Plowing gamely through the first two books – Dead Man’s Walk and Comanche Moon turned out to be a bit of a disconcerting experience, as I keep running across names, historic characters and incidents of Texas history but as if someone had jumbled them all together in a small box, and then emptied them out in random order, omitted some pivotal incidents and people, exaggerated others for effect, and now and again threw in something completely bizarre, just rang off-key for me. The real Buffalo Hump wasn’t a hunchback, if the description of him at Meusebach’s peace conference is anything to go by. The real Bigfoot Wallace lived to die of ripe old age; he drew life from a jar of dried beans in Mexican captivity … which incident happened to the survivors of the Meir expedition, not the Texan attempt to take Santa Fe a few years later. Austin was never raided, looted and burned over by a Comanche raiding party – that happened to Linnville, in 1840 – and the aftermath of that involved a massed force of Rangers, local militia and volunteers giving as good as they got in the Plum Creek fight. And there really was a formidible whore nick-named “The Great Western”, so it all makes me wonder why McMurtry needed to make anything up, when what really happened historically would have made at least as much of a good story. And it is a bit of puzzlement, wondering how the early Rangers in the first two books are pretty consistently pictured as being neophytes, hopeless little golden carp in a sea of hungry sharks – a tasty mouthful for every passing predator … which reminds me of the character who was neatly scalped of all of his hair by Buffalo Hump going past at a gallop. I’m almost sure scalping someone took a little bit more than a single swipe with a knife from horseback, although if anyone had perfected the art of a ride-by scalping, it would have been the Comanche.

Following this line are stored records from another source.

maker-scaffold03427-snap-gene-0.16, maker-scaffold03538-snap-gene-0.21, maker-scaffold03600-snap-gene-0.18, maker-scaffold03626-augustus-gene-0.22, maker-scaffold03652-augustus-gene-0.15, maker-scaffold03673-snap-gene-0.36, maker-scaffold03756-augustus-gene-0.21, maker-scaffold03830-augustus-gene-0.17, maker-scaffold03852-augustus-gene-0.12, maker-scaffold03859-snap-gene-0.15, maker-scaffold03887-augustus-gene-0.19, maker-scaffold03888-augustus-gene-0.17, maker-scaffold03890-snap-gene-0.24, maker-scaffold04002-snap-gene-0.21, maker-scaffold04010-augustus-gene-0.14, maker-scaffold04053-snap-gene-0.14, maker-scaffold04069-snap-gene-0.18, maker-scaffold04154-snap-gene-0.20, maker-scaffold04163-augustus-gene-0.23, maker-scaffold04176-augustus-gene-0.19, maker-scaffold04231-augustus-gene-0.29, maker-scaffold04264-augustus-gene-0.13, maker-scaffold04266-snap-gene-0.15, maker-scaffold04302-snap-gene-0.17, maker-scaffold04373-snap-gene-0.15,
maker-scaffold04375-augustus-gene-0.15, maker-scaffold04461-augustus-gene-0.22, maker-scaffold04476-snap-gene-0.19, maker-scaffold04487-augustus-gene-0.16, maker-scaffold04574-augustus-gene-0.16, maker-scaffold04652-snap-gene-0.21, maker-scaffold04655-augustus-gene-0.19, maker-scaffold04711-augustus-gene-0.14, maker-scaffold04722-augustus-gene-0.16, maker-scaffold04724-snap-gene-0.19, maker-scaffold04782-snap-gene-0.25, maker-scaffold04804-snap-gene-0.14, maker-scaffold04809-augustus-gene-0.16, maker-scaffold04869-augustus-gene-0.17, maker-scaffold04877-augustus-gene-0.17, maker-scaffold04924-augustus-gene-0.14, maker-scaffold04996-augustus-gene-0.20, maker-scaffold05068-snap-gene-0.11, maker-scaffold05121-augustus-gene-0.16, maker-scaffold05133-snap-gene-0.25, maker-scaffold05139-augustus-gene-0.5, maker-scaffold05153-snap-gene-0.12, maker-scaffold05317-snap-gene-0.16, maker-scaffold05324-augustus-gene-0.14, maker-scaffold05457-snap-gene-0.18,
maker-scaffold05520-snap-gene-0.12, maker-scaffold05612-snap-gene-0.12, maker-scaffold05665-snap-gene-0.7, maker-scaffold05841-augustus-gene-0.16, maker-scaffold05891-augustus-gene-0.22, maker-scaffold05894-snap-gene-0.11, maker-scaffold06006-snap-gene-0.10, maker-scaffold06009-snap-gene-0.15, maker-scaffold06063-snap-gene-0.16, maker-scaffold06103-snap-gene-0.13, maker-scaffold06172-snap-gene-0.18, maker-scaffold06234-augustus-gene-0.13, maker-scaffold06303-snap-gene-0.12, maker-scaffold06375-augustus-gene-0.14, maker-scaffold06407-augustus-gene-0.15, maker-scaffold06462-augustus-gene-0.9, maker-scaffold06543-augustus-gene-0.8, maker-scaffold06579-snap-gene-0.15, maker-scaffold06588-augustus-gene-0.11, maker-scaffold06670-snap-gene-0.21, maker-scaffold06783-snap-gene-0.12, maker-scaffold06916-snap-gene-0.17, maker-scaffold07015-snap-gene-0.13, maker-scaffold07020-snap-gene-0.8, maker-scaffold07064-snap-gene-0.14,
maker-scaffold07207-snap-gene-0.10, maker-scaffold07225-augustus-gene-0.10, maker-scaffold07232-augustus-gene-0.12, maker-scaffold07402-augustus-gene-0.15, maker-scaffold07435-augustus-gene-0.9, maker-scaffold07465-augustus-gene-0.12, maker-scaffold07528-augustus-gene-0.20, maker-scaffold07573-augustus-gene-0.13, maker-scaffold07614-augustus-gene-0.14, maker-scaffold07684-augustus-gene-0.15, maker-scaffold07689-augustus-gene-0.9, maker-scaffold07710-augustus-gene-0.12, maker-scaffold07766-augustus-gene-0.10, maker-scaffold07813-augustus-gene-0.3, maker-scaffold07887-augustus-gene-0.12, maker-scaffold07916-augustus-gene-0.8, maker-scaffold07970-snap-gene-0.7, maker-scaffold07988-snap-gene-0.5, maker-scaffold08019-snap-gene-0.23, maker-scaffold08046-snap-gene-0.9, maker-scaffold08212-augustus-gene-0.7, maker-scaffold08220-augustus-gene-0.4, maker-scaffold08225-augustus-gene-0.9, maker-scaffold08237-augustus-gene-0.12, maker-scaffold08244-snap-gene-0.19,
maker-scaffold08281-snap-gene-0.11, maker-scaffold08347-augustus-gene-0.10, maker-scaffold08669-augustus-gene-0.4, maker-scaffold08887-snap-gene-0.16, maker-scaffold08916-augustus-gene-0.5, maker-scaffold09022-snap-gene-0.6, maker-scaffold09047-augustus-gene-0.2, maker-scaffold09110-augustus-gene-0.6, maker-scaffold09125-augustus-gene-0.12, maker-scaffold09156-augustus-gene-0.5, maker-scaffold09248-augustus-gene-0.7, maker-scaffold09269-augustus-gene-0.14, maker-scaffold09314-augustus-gene-0.5, maker-scaffold09347-snap-gene-0.7, maker-scaffold09424-augustus-gene-0.9, maker-scaffold09442-augustus-gene-0.7, maker-scaffold09457-snap-gene-0.11, maker-scaffold09524-augustus-gene-0.4, maker-scaffold09525-snap-gene-0.9, maker-scaffold09564-snap-gene-0.10, maker-scaffold09692-snap-gene-0.9, maker-scaffold09716-snap-gene-0.5, maker-scaffold09767-snap-gene-0.8, maker-scaffold09817-snap-gene-0.9, maker-scaffold09820-snap-gene-0.11,
maker-scaffold09854-snap-gene-0.12, maker-scaffold09939-snap-gene-0.11, maker-scaffold09983-snap-gene-0.13, maker-scaffold10045-snap-gene-0.13, maker-scaffold10181-snap-gene-0.11, maker-scaffold10244-snap-gene-0.11, maker-scaffold10460-snap-gene-0.13, maker-scaffold10511-augustus-gene-0.7, maker-scaffold10517-augustus-gene-0.6, maker-scaffold10520-augustus-gene-0.3, maker-scaffold10673-augustus-gene-0.11, maker-scaffold10721-snap-gene-0.13, maker-scaffold11370-augustus-gene-0.10, maker-scaffold11583-augustus-gene-0.6, maker-scaffold11716-augustus-gene-0.7, maker-scaffold11744-augustus-gene-0.2, maker-scaffold11832-snap-gene-0.11, maker-scaffold11974-snap-gene-0.7, maker-scaffold12194-snap-gene-0.6, maker-scaffold12219-augustus-gene-0.9, maker-scaffold12244-augustus-gene-0.7, maker-scaffold12311-augustus-gene-0.5, maker-scaffold12315-snap-gene-0.13, maker-scaffold12378-augustus-gene-0.3, maker-scaffold12516-augustus-gene-0.2,
maker-scaffold12646-snap-gene-0.15, maker-scaffold12730-snap-gene-0.11, maker-scaffold12741-snap-gene-0.10, maker-scaffold12796-snap-gene-0.5, maker-scaffold12797-snap-gene-0.11, maker-scaffold13007-augustus-gene-0.7, maker-scaffold13165-snap-gene-0.5, maker-scaffold13205-snap-gene-0.4, maker-scaffold13411-augustus-gene-0.9, maker-scaffold13633-augustus-gene-0.2, maker-scaffold13689-snap-gene-0.7, maker-scaffold13702-augustus-gene-0.5, maker-scaffold13749-augustus-gene-0.6, maker-scaffold13824-snap-gene-0.10, maker-scaffold14214-snap-gene-0.4, maker-scaffold14619-augustus-gene-0.5, maker-scaffold15437-snap-gene-0.6, maker-scaffold15542-snap-gene-0.5, maker-scaffold15610-augustus-gene-0.5, maker-scaffold15779-augustus-gene-0.3, maker-scaffold16016-augustus-gene-0.5, maker-scaffold16119-snap-gene-0.10, maker-scaffold16197-augustus-gene-0.4, maker-scaffold16198-augustus-gene-0.4, maker-scaffold16535-snap-gene-0.7,
maker-scaffold16544-snap-gene-0.3, maker-scaffold16554-augustus-gene-0.8, maker-scaffold16573-snap-gene-0.4, maker-scaffold16732-augustus-gene-0.4, maker-scaffold17038-augustus-gene-0.3, maker-scaffold18454-augustus-gene-0.3, maker-scaffold18457-snap-gene-0.6, maker-scaffold18588-augustus-gene-0.2, maker-scaffold18695-augustus-gene-0.2, maker-scaffold18790-augustus-gene-0.4, maker-scaffold19095-augustus-gene-0.8, maker-scaffold19295-augustus-gene-0.3, maker-scaffold19754-snap-gene-0.2, maker-scaffold19790-augustus-gene-0.3, maker-scaffold19815-augustus-gene-0.2, maker-scaffold20100-snap-gene-0.4, maker-scaffold20853-augustus-gene-0.3, maker-scaffold20904-snap-gene-0.9, maker-scaffold21224-augustus-gene-0.2, maker-scaffold21413-augustus-gene-0.6, maker-scaffold21422-snap-gene-0.2, maker-scaffold21660-snap-gene-0.5, maker-scaffold22960-augustus-gene-0.2, maker-scaffold23371-augustus-gene-0.5, maker-scaffold24044-augustus-gene-0.2,
maker-scaffold25027-snap-gene-0.6, maker-scaffold25101-snap-gene-0.3, maker-scaffold25407-snap-gene-0.3, maker-scaffold25550-snap-gene-0.2, maker-scaffold25552-augustus-gene-0.2, maker-scaffold25629-snap-gene-0.5, maker-scaffold27364-augustus-gene-0.3, maker-scaffold28506-augustus-gene-0.0, maker-scaffold28775-augustus-gene-0.0, maker-scaffold29228-augustus-gene-0.4, maker-scaffold29640-augustus-gene-0.3, maker-scaffold30056-augustus-gene-0.2, maker-scaffold31514-augustus-gene-0.3, maker-scaffold31752-augustus-gene-0.2, maker-scaffold34590-snap-gene-0.4, maker-scaffold34989-augustus-gene-0.0, maker-scaffold37521-augustus-gene-0.1, maker-scaffold39933-augustus-gene-0.2, snap_masked-scaffold00001-abinit-gene-0.19, snap_masked-scaffold00048-abinit-gene-1.31, snap_masked-scaffold00063-abinit-gene-1.32, snap_masked-scaffold00081-abinit-gene-1.19, snap_masked-scaffold00119-abinit-gene-0.13, snap_masked-scaffold00335-abinit-gene-0.23, snap_masked-scaffold00365-abinit-gene-0.36,
snap_masked-scaffold00764-abinit-gene-0.32, snap_masked-scaffold00856-abinit-gene-0.26, snap_masked-scaffold01047-abinit-gene-0.17, snap_masked-scaffold01082-abinit-gene-0.26, snap_masked-scaffold01204-abinit-gene-0.37, snap_masked-scaffold01279-abinit-gene-0.21, snap_masked-scaffold01316-abinit-gene-0.20, snap_masked-scaffold01609-abinit-gene-0.17, snap_masked-scaffold01971-abinit-gene-0.13, snap_masked-scaffold01976-abinit-gene-0.30, snap_masked-scaffold02086-abinit-gene-0.9, snap_masked-scaffold02567-abinit-gene-0.20, snap_masked-scaffold02975-abinit-gene-0.14, snap_masked-scaffold03479-abinit-gene-0.11, snap_masked-scaffold03537-abinit-gene-0.16, snap_masked-scaffold03629-abinit-gene-0.14, snap_masked-scaffold03723-abinit-gene-0.8, snap_masked-scaffold04270-abinit-gene-0.14, snap_masked-scaffold04738-abinit-gene-0.18, snap_masked-scaffold04883-abinit-gene-0.10, snap_masked-scaffold05309-abinit-gene-0.5, snap_masked-scaffold05459-abinit-gene-0.13, snap_masked-scaffold06057-abinit-gene-0.8, snap_masked-scaffold06231-abinit-gene-0.8, snap_masked-scaffold06349-abinit-gene-0.11,
13. 4 hydroxyphenylacetate transport in via proton symport periplasm (4HOXPACt2pp)
   H+ [periplasm] + 4-Hydroxyphenylacetate [periplasm] → H+ [cytosol] + 4-Hydroxyphenylacetate [cytosol]
   Genes: WP_008088832.1

14. Adenine transport via proton symport (reversible) (periplasm) (ADEt2rpp)
   Adenine [periplasm] + H+ [periplasm] ⇌ Adenine [cytosol] + H+ [cytosol]
   Genes: WP_008087002.1

15. Arginine/agmatine antiport (periplasm) (ARGAGMt7pp)
   Agmatine [cytosol] + L-Arginine [periplasm] ⇌ L-Arginine [cytosol] + Agmatine [periplasm]
   Genes: WP_008089984.1

16. L-ascorbate transport via PEP:Pyr PTS (periplasm) (ASCBptspp)
   Phosphoenolpyruvate [cytosol] + L-Ascorbate [periplasm] → L-ascorbate-6-phosphate [cytosol] + Pyruvate [cytosol]

17. Butyrate transport via proton symport, reversible (periplasm) (BUTt2rpp)
   Butyrate (n-C4:0) [periplasm] + H+ [periplasm] ⇌ Butyrate (n-C4:0) [cytosol] + H+ [cytosol]
   Genes: WP_040832305.1

18. Benzaldehyde transport in via proton symport (periplasm) (BZALt2pp)
   H+ [periplasm] + Benzaldehyde [periplasm] → H+ [cytosol] + Benzaldehyde [cytosol]

19. Enterochelin transport (secretion) (FEENTERtpp)
   Enterochelin [cytosol] + H+ [periplasm] → H+ [cytosol] + Enterochelin [periplasm]

20. D-glucuronate transport via proton symport, reversible (periplasm) (GLCURt2rpp)
   D-Glucuronate [periplasm] + H+ [periplasm] ⇌ D-Glucuronate [cytosol] + H+ [cytosol]
   Genes: WP_008087377.1

21. H2O transport via diffusion (periplasm) (H2Otpp)
   H2O [periplasm] ⇌ H2O [cytosol]
   Genes: spontaneous

22. Hexanoate transport via proton symport, reversible (periplasm) (HEXt2rpp)
   H+ [periplasm] + Hexanoate (n-C6:0) [periplasm] ⇌ H+ [cytosol] + Hexanoate (n-C6:0) [cytosol]
   Genes: WP_040832305.1

23. Phosphatidate transport via ABC system (n-C12:0, periplasm) (PA120abcpp)
   ATP [cytosol] + H2O [cytosol] + 1,2-didodecanoyl-sn-glycerol 3-phosphate [cytosol] → ADP [cytosol] + H+ [cytosol] + Phosphate [cytosol] + 1,2-didodecanoyl-sn-glycerol 3-phosphate [periplasm]
   Genes: WP_008087056.1 or WP_008089044.1

24. Phosphatidate transport via ABC system (n-C14:0, periplasm) (PA140abcpp)
   ATP [cytosol] + H2O [cytosol] + 1,2-ditetradecanoyl-sn-glycerol 3-phosphate [cytosol] → ADP [cytosol] + H+ [cytosol] + Phosphate [cytosol] + 1,2-ditetradecanoyl-sn-glycerol 3-phosphate [periplasm]
   Genes: WP_008087056.1 or WP_008089044.1

25. Phosphatidate transport via ABC system (n-C16:0, periplasm) (PA160abcpp)
   ATP [cytosol] + H2O [cytosol] + 1,2-dihexadecanoyl-sn-glycerol 3-phosphate [cytosol] → ADP [cytosol] + H+ [cytosol] + Phosphate [cytosol] + 1,2-dihexadecanoyl-sn-glycerol 3-phosphate [periplasm]
   Genes: WP_008087056.1 or WP_008089044.1

26. Phosphatidate transport via ABC system (n-C16:1, periplasm) (PA161abcpp)
   ATP [cytosol] + H2O [cytosol] + 1,2-dihexadec-9-enoyl-sn-glycerol 3-phosphate [cytosol] → ADP [cytosol] + H+ [cytosol] + Phosphate [cytosol] + 1,2-dihexadec-9-enoyl-sn-glycerol 3-phosphate [periplasm]
   Genes: WP_008087056.1 or WP_008089044.1

27. Phosphatidate transport via ABC system (n-C18:0, periplasm) (PA180abcpp)
   ATP [cytosol] + H2O [cytosol] + 1,2-dioctadecanoyl-sn-glycerol 3-phosphate [cytosol] → ADP [cytosol] + H+ [cytosol] + Phosphate [cytosol] + 1,2-dioctadecanoyl-sn-glycerol 3-phosphate [periplasm]
   Genes: WP_008087056.1 or WP_008089044.1

28. Phosphatidate transport via ABC system (n-C18:1, periplasm) (PA181abcpp)
   ATP [cytosol] + H2O [cytosol] + 1,2-dioctadec-11-enoyl-sn-glycerol 3-phosphate [cytosol] → ADP [cytosol] + H+ [cytosol] + Phosphate [cytosol] + 1,2-dioctadec-11-enoyl-sn-glycerol 3-phosphate [periplasm]
   Genes: WP_008087056.1 or WP_008089044.1

29. Phosphatidylethanolamine transport via ABC system (n-C12:0, periplasm) (PE120abcpp)
   ATP [cytosol] + H2O [cytosol] + Phosphatidylethanolamine (didodecanoyl, n-C12:0) [cytosol] → ADP [cytosol] + H+ [cytosol] + Phosphate [cytosol] + Phosphatidylethanolamine (didodecanoyl, n-C12:0) [periplasm]
   Genes: WP_008087056.1 or WP_008087393.1 or WP_008089044.1

30. Phosphatidylethanolamine transport via ABC system (n-C14:0, periplasm) (PE140abcpp)
   ATP [cytosol] + H2O [cytosol] + Phosphatidylethanolamine (ditetradecanoyl, n-C14:0) [cytosol] → ADP [cytosol] + H+ [cytosol] + Phosphate [cytosol] + Phosphatidylethanolamine (ditetradecanoyl, n-C14:0) [periplasm]
   Genes: WP_008087056.1 or WP_008089044.1

31. Phosphatidylethanolamine transport via ABC system (n-C14:1, periplasm) (PE141abcpp)
   ATP [cytosol] + H2O [cytosol] + Phosphatidylethanolamine (ditetradec-7-enoyl, n-C14:1) [cytosol] → ADP [cytosol] + H+ [cytosol] + Phosphate [cytosol] + Phosphatidylethanolamine (ditetradec-7-enoyl, n-C14:1) [periplasm]
   Genes: WP_008087056.1 or WP_008089044.1

32. Phosphatidylethanolamine transport via ABC system (n-C16:0, periplasm) (PE160abcpp)
   ATP [cytosol] + H2O [cytosol] + Phosphatidylethanolamine (dihexadecanoyl, n-C16:0) [cytosol] → ADP [cytosol] + H+ [cytosol] + Phosphate [cytosol] + Phosphatidylethanolamine (dihexadecanoyl, n-C16:0) [periplasm]
   Genes: WP_008087056.1 or WP_008087393.1 or WP_008089044.1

It sounded a bit improbable to me, anyway – and the hapless recipient of it appearing to be as disposable as any of the red-shirted crewmen on Star Trek, beaming down to an alien planet and being killed in the first act. And that sort of disposing of a character, and other characters, and having characters appear and disappear, and such strange and improbable turns of the plot, such as having a naked English noblewoman with leprosy and a pet snake sing a Verdi aria to bluff a party of hostile Indian warriors into letting a our heroes pass by … well, that was just too television for words, and I came to that realization with a certain shock of recognition. I know they’ve made the books into movies, or into miniseries, and that’s more right than readers and watchers could possibly have known – because it is more like one of the old television westerns than has been along in years! A jumble of historical events and happenstances, check – interminable, episodic adventures – check. Handful of basic, easily identifiable characters – check – some vicious and inscrutable villains (some of them with baroque torture chambers and suitable evil henchmen) – check. Rotating stable of supporting characters, and endless supply of disposable extras – check and check again. And a disconcerting tendency for certain startling shifts in the cast to occur between seasons …or between books . . . or even chapters within books. And there you go – it’s a TV western writ large; no wonder the Lonesome Dove cycle has so many fans. Having come to this conclusion, I may try again, sometime soon … but then again – when is Bridezillas on?